## What is needed
Word for word, return every record that follows.

## Records from a data source
_ _ _ _

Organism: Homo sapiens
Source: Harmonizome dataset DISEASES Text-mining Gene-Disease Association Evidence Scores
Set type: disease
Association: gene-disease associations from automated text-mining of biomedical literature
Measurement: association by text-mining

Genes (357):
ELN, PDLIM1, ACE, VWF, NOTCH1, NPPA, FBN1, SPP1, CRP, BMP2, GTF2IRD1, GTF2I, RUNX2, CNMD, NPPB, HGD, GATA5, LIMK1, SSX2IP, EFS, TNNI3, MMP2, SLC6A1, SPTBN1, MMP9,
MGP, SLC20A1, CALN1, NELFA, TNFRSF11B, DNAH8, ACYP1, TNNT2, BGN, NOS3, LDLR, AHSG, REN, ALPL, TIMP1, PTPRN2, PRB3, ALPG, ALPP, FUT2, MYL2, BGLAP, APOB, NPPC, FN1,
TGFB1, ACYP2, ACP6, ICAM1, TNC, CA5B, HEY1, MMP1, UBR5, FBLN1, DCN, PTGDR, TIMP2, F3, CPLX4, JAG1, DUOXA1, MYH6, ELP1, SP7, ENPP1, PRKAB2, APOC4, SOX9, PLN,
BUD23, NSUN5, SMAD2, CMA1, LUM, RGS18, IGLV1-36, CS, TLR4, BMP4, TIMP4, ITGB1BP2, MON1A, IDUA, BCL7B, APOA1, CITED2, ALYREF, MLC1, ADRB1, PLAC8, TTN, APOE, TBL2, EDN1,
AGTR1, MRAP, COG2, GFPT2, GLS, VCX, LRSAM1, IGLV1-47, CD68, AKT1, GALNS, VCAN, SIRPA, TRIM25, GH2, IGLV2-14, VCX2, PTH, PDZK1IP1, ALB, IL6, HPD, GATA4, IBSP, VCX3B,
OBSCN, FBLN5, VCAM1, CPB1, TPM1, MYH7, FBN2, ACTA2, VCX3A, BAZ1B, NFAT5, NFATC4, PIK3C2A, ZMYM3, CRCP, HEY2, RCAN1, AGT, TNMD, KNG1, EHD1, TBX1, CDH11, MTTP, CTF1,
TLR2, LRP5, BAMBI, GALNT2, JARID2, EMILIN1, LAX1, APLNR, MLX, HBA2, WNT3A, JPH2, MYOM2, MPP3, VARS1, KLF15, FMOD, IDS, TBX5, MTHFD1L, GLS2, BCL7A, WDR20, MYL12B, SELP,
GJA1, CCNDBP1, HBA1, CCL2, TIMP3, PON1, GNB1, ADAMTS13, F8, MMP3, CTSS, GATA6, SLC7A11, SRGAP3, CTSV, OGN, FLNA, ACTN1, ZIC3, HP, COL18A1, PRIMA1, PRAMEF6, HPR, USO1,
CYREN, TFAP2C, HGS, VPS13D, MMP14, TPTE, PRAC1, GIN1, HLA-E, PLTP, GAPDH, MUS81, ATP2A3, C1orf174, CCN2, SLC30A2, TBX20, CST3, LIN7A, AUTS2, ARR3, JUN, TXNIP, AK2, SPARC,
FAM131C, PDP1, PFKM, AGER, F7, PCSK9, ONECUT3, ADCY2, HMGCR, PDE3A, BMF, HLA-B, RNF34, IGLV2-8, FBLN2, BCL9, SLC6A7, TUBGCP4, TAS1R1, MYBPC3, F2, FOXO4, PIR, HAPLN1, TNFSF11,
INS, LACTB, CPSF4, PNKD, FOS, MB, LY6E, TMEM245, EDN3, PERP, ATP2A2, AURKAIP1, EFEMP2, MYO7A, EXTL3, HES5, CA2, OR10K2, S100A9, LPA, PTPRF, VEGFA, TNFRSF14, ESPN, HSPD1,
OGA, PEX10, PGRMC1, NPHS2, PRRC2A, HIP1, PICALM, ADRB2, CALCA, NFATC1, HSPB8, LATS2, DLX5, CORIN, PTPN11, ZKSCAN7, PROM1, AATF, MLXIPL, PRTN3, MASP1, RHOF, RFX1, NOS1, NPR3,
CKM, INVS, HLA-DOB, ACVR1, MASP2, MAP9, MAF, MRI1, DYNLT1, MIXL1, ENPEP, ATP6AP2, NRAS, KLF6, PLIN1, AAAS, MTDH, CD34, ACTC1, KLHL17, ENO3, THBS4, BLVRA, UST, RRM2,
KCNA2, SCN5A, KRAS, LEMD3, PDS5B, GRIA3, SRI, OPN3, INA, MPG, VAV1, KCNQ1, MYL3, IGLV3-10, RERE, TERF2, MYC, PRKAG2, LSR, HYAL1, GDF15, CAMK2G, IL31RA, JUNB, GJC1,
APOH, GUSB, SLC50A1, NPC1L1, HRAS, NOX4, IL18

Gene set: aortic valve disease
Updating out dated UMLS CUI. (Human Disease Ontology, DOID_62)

_ _ _ _

## Problem solution
Organism: Homo sapiens
Source: Harmonizome dataset DISEASES Text-mining Gene-Disease Association Evidence Scores
Set type: disease
Association: gene-disease associations from automated text-mining of biomedical literature
Measurement: association by text-mining

Genes (357):
ELN, PDLIM1, ACE, VWF, NOTCH1, NPPA, FBN1, SPP1, CRP, BMP2, GTF2IRD1, GTF2I, RUNX2, CNMD, NPPB, HGD, GATA5, LIMK1, SSX2IP, EFS, TNNI3, MMP2, SLC6A1, SPTBN1, MMP9,
MGP, SLC20A1, CALN1, NELFA, TNFRSF11B, DNAH8, ACYP1, TNNT2, BGN, NOS3, LDLR, AHSG, REN, ALPL, TIMP1, PTPRN2, PRB3, ALPG, ALPP, FUT2, MYL2, BGLAP, APOB, NPPC, FN1,
TGFB1, ACYP2, ACP6, ICAM1, TNC, CA5B, HEY1, MMP1, UBR5, FBLN1, DCN, PTGDR, TIMP2, F3, CPLX4, JAG1, DUOXA1, MYH6, ELP1, SP7, ENPP1, PRKAB2, APOC4, SOX9, PLN,
BUD23, NSUN5, SMAD2, CMA1, LUM, RGS18, IGLV1-36, CS, TLR4, BMP4, TIMP4, ITGB1BP2, MON1A, IDUA, BCL7B, APOA1, CITED2, ALYREF, MLC1, ADRB1, PLAC8, TTN, APOE, TBL2, EDN1,
AGTR1, MRAP, COG2, GFPT2, GLS, VCX, LRSAM1, IGLV1-47, CD68, AKT1, GALNS, VCAN, SIRPA, TRIM25, GH2, IGLV2-14, VCX2, PTH, PDZK1IP1, ALB, IL6, HPD, GATA4, IBSP, VCX3B,
OBSCN, FBLN5, VCAM1, CPB1, TPM1, MYH7, FBN2, ACTA2, VCX3A, BAZ1B, NFAT5, NFATC4, PIK3C2A, ZMYM3, CRCP, HEY2, RCAN1, AGT, TNMD, KNG1, EHD1, TBX1, CDH11, MTTP, CTF1,
TLR2, LRP5, BAMBI, GALNT2, JARID2, EMILIN1, LAX1, APLNR, MLX, HBA2, WNT3A, JPH2, MYOM2, MPP3, VARS1, KLF15, FMOD, IDS, TBX5, MTHFD1L, GLS2, BCL7A, WDR20, MYL12B, SELP,
GJA1, CCNDBP1, HBA1, CCL2, TIMP3, PON1, GNB1, ADAMTS13, F8, MMP3, CTSS, GATA6, SLC7A11, SRGAP3, CTSV, OGN, FLNA, ACTN1, ZIC3, HP, COL18A1, PRIMA1, PRAMEF6, HPR, USO1,
CYREN, TFAP2C, HGS, VPS13D, MMP14, TPTE, PRAC1, GIN1, HLA-E, PLTP, GAPDH, MUS81, ATP2A3, C1orf174, CCN2, SLC30A2, TBX20, CST3, LIN7A, AUTS2, ARR3, JUN, TXNIP, AK2, SPARC,
FAM131C, PDP1, PFKM, AGER, F7, PCSK9, ONECUT3, ADCY2, HMGCR, PDE3A, BMF, HLA-B, RNF34, IGLV2-8, FBLN2, BCL9, SLC6A7, TUBGCP4, TAS1R1, MYBPC3, F2, FOXO4, PIR, HAPLN1, TNFSF11,
INS, LACTB, CPSF4, PNKD, FOS, MB, LY6E, TMEM245, EDN3, PERP, ATP2A2, AURKAIP1, EFEMP2, MYO7A, EXTL3, HES5, CA2, OR10K2, S100A9, LPA, PTPRF, VEGFA, TNFRSF14, ESPN, HSPD1,
OGA, PEX10, PGRMC1, NPHS2, PRRC2A, HIP1, PICALM, ADRB2, CALCA, NFATC1, HSPB8, LATS2, DLX5, CORIN, PTPN11, ZKSCAN7, PROM1, AATF, MLXIPL, PRTN3, MASP1, RHOF, RFX1, NOS1, NPR3,
CKM, INVS, HLA-DOB, ACVR1, MASP2, MAP9, MAF, MRI1, DYNLT1, MIXL1, ENPEP, ATP6AP2, NRAS, KLF6, PLIN1, AAAS, MTDH, CD34, ACTC1, KLHL17, ENO3, THBS4, BLVRA, UST, RRM2,
KCNA2, SCN5A, KRAS, LEMD3, PDS5B, GRIA3, SRI, OPN3, INA, MPG, VAV1, KCNQ1, MYL3, IGLV3-10, RERE, TERF2, MYC, PRKAG2, LSR, HYAL1, GDF15, CAMK2G, IL31RA, JUNB, GJC1,
APOH, GUSB, SLC50A1, NPC1L1, HRAS, NOX4, IL18

Gene set: aortic valve disease
Updating out dated UMLS CUI. (Human Disease Ontology, DOID_62)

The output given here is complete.